A Newport transport tycoon whose employees were allegedly cheated out of more than $200,000 in wages and entitlements has lost his bid to make a union pay his court costs.

Raymond Powell Evans, who was sole shareholder in the Railway Employment Company and Masked Fox, was hit with a Federal Court lawsuit over large-scale workplace law violations.

His drivers’ jobs were transferred from Regional Port Enterprises to Railway Employment Co, both wholly owned by Mr Evans, in June 2013.

Regional Port Enterprises then went into liquidation and workers were never paid what they were owed, it is alleged.
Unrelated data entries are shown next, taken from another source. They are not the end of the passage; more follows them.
EMBL GEMs Nocardia thailandica NBRC 100428: Purine and Pyrimidine Biosynthesis
Organism: Nocardia thailandica NBRC 100428
20 reactions and 22 genes.
The model file names no subsystems; reactions are grouped by the subsystem or pathway that their identifiers have in BiGG, VMH, KEGG or MetaCyc.

1. Adenylosuccinate synthase, EC 6.3.4.4
   L-Aspartate + GTP + IMP -> N6-(1,2-Dicarboxyethyl)-AMP + GDP + 2 H+ + Phosphate  (cytosol)
   Genes: WP_043653751.1 or WP_043659021.1

2. Adenylsuccinate lyase, EC 4.3.2.2
   N6-(1,2-Dicarboxyethyl)-AMP <-> AMP + Fumarate  (cytosol)
   Genes: WP_043647428.1

3. Adenylosuccinate lyase, EC 4.3.2.2
   (S)-2-[5-Amino-1-(5-phospho-D-ribosyl)imidazole-4-carboxamido]succinate <-> 5-Amino-1-(5-Phospho-D-ribosyl)imidazole-4-carboxamide + Fumarate  (cytosol)
   Genes: WP_043647428.1

4. Phosphoribosylaminoimidazolecarboxamide formyltransferase, EC 2.1.2.3
   10-Formyltetrahydrofolate + 5-Amino-1-(5-Phospho-D-ribosyl)imidazole-4-carboxamide <-> 5-Formamido-1-(5-phospho-D-ribosyl)imidazole-4-carboxamide + 5,6,7,8-Tetrahydrofolate  (cytosol)
   Genes: WP_043657588.1

5. IMP cyclohydrolase, EC 3.5.4.10
   H2O + IMP <-> 5-Formamido-1-(5-phospho-D-ribosyl)imidazole-4-carboxamide  (cytosol)
   Genes: WP_043657588.1

6. Phosphoribosylglycinamide formyltransferase, EC 2.1.2.2
   10-Formyltetrahydrofolate + N1-(5-Phospho-D-ribosyl)glycinamide <-> N2-Formyl-N1-(5-phospho-D-ribosyl)glycinamide + H+ + 5,6,7,8-Tetrahydrofolate  (cytosol)
   Genes: WP_043657621.1

7. Phosphoribosylformylglycinamidine synthase, EC 6.3.5.3
   ATP + N2-Formyl-N1-(5-phospho-D-ribosyl)glycinamide + L-Glutamine + H2O -> ADP + 2-(Formamido)-N1-(5-phospho-D-ribosyl)acetamidine + L-Glutamate + H+ + Phosphate  (cytosol)
   Genes: WP_043647399.1 and WP_043647402.1

8. Phosphoribosylaminoimidazole synthase, EC 6.3.3.1
   ATP + 2-(Formamido)-N1-(5-phospho-D-ribosyl)acetamidine -> ADP + 5-amino-1-(5-phospho-D-ribosyl)imidazole + 2 H+ + Phosphate  (cytosol)
   Genes: WP_043647406.1

9. Aspartate carbamoyltransferase, EC 2.1.3.2
   L-Aspartate + Carbamoyl phosphate -> N-Carbamoyl-L-aspartate + H+ + Phosphate  (cytosol)
   Genes: WP_043653556.1

10. Dihydroorotase, EC 3.5.2.3
   (S)-Dihydroorotate + H2O <-> N-Carbamoyl-L-aspartate + H+  (cytosol)
   Genes: WP_043653554.1

11. CTP synthase (glutamine), EC 6.3.4.2
   ATP + L-Glutamine + H2O + UTP -> ADP + CTP + L-Glutamate + 2 H+ + Phosphate  (cytosol)
   Genes: WP_043650763.1

12. Dihydoorotic acid dehydrogenase (quinone8)
   (S)-Dihydroorotate + Ubiquinone-8 -> Orotate + Ubiquinol-8  (cytosol)
   Genes: WP_043652443.1

13. Orotate phosphoribosyltransferase, EC 2.4.2.10
   Orotidine 5'-phosphate + Diphosphate <-> Orotate + 5-Phospho-alpha-D-ribose 1-diphosphate  (cytosol)
   Genes: WP_043659178.1

14. Glutamine phosphoribosyldiphosphate amidotransferase, EC 2.4.2.14
   L-Glutamine + H2O + 5-Phospho-alpha-D-ribose 1-diphosphate -> L-Glutamate + Diphosphate + 5-Phospho-beta-D-ribosylamine  (cytosol)
   Genes: WP_043647405.1 or WP_043650331.1

15. Phosphoribosylglycinamide synthase, EC 6.3.4.13
   ATP + Glycine + 5-Phospho-beta-D-ribosylamine <-> ADP + N1-(5-Phospho-D-ribosyl)glycinamide + H+ + Phosphate  (cytosol)
   Genes: WP_043647384.1

16. Dihydroorotic acid (menaquinone-8)
   (S)-Dihydroorotate + Menaquinone 8 -> Menaquinol 8 + Orotate  (cytosol)
   Genes: WP_043652443.1

17. IMP dehydrogenase, EC 1.1.1.205
   H2O + IMP + NAD+ -> H+ + NADH + Xanthosine 5'-phosphate  (cytosol)
   Genes: WP_043647884.1 and WP_043651254.1 and WP_083884901.1

18. GMP synthase, EC 6.3.5.2
   ATP + L-Glutamine + H2O + Xanthosine 5'-phosphate -> AMP + L-Glutamate + GMP + 2 H+ + Diphosphate  (cytosol)
   Genes: WP_043647886.1

19. Orotidine-5'-phosphate decarboxylase, EC 4.1.1.23
   H+ + Orotidine 5'-phosphate -> CO2 + UMP  (cytosol)
   Genes: WP_043653541.1

20. Phosphoribosylaminoimidazolesuccinocarboxamide synthase, EC 6.3.2.6
   5-amino-1-(5-phospho-D-ribosyl)imidazole-4-carboxylate + L-Aspartate + ATP -> (S)-2-[5-Amino-1-(5-phospho-D-ribosyl)imidazole-4-carboxamido]succinate + ADP + H+ + Phosphate  (cytosol)
   Genes: WP_043648917.1

Genes: WP_043647428.1, WP_043653751.1, WP_043659021.1, WP_043657588.1, WP_043653556.1, WP_043650763.1, WP_043652443.1, WP_043653554.1, WP_043657621.1, WP_043647405.1, WP_043650331.1, WP_043647886.1, WP_043647884.1, WP_043651254.1, WP_083884901.1, WP_043653541.1, WP_043659178.1, WP_043647384.1, WP_043647406.1, WP_043648917.1, WP_043647399.1, WP_043647402.1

Court documents claim Mr Evans tried to transfer the workforce to Masked Fox on less pay.

But the Australian Rail, Tram and Bus Industry Union dropped legal action after an investigation failed to turn up any assets attached to Mr Evans.

State locomotive divisional secretary Marc Marotta said the union had spent more than $100,000 pursuing Mr Evans.

“We can pursue and possibly get a conviction but it becomes a pyrrhic victory because the aim was not for the conviction, it was to recoup monies for those people involved,” he said.

The Federal Court granted the union leave to discontinue proceedings on the basis that each party bear its own costs.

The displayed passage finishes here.